* _Provided records_

* * *

# RNA biosynthesis > RNA polymerase II-dependent transcription > transcription elongation > PAF1C transcription initiation and elongation complex > component VIP3/SKI8

Organism: Lonicera japonica
Source: MapMan bin assignment (PLAZA 5.0)

Genes assigned to this bin (1):
- Lj4A288G22

Identifier: 15.3.5.1.6
Parent terms: is a RNA biosynthesis > RNA polymerase II-dependent transcription > transcription elongation > PAF1C transcription initiation and elongation complex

* * *

* _The task_
Set down the whole of the material again, exactly.

* _Worked solution_
# RNA biosynthesis > RNA polymerase II-dependent transcription > transcription elongation > PAF1C transcription initiation and elongation complex > component VIP3/SKI8

Organism: Lonicera japonica
Source: MapMan bin assignment (PLAZA 5.0)

Genes assigned to this bin (1):
- Lj4A288G22

Identifier: 15.3.5.1.6
Parent terms: is a RNA biosynthesis > RNA polymerase II-dependent transcription > transcription elongation > PAF1C transcription initiation and elongation complex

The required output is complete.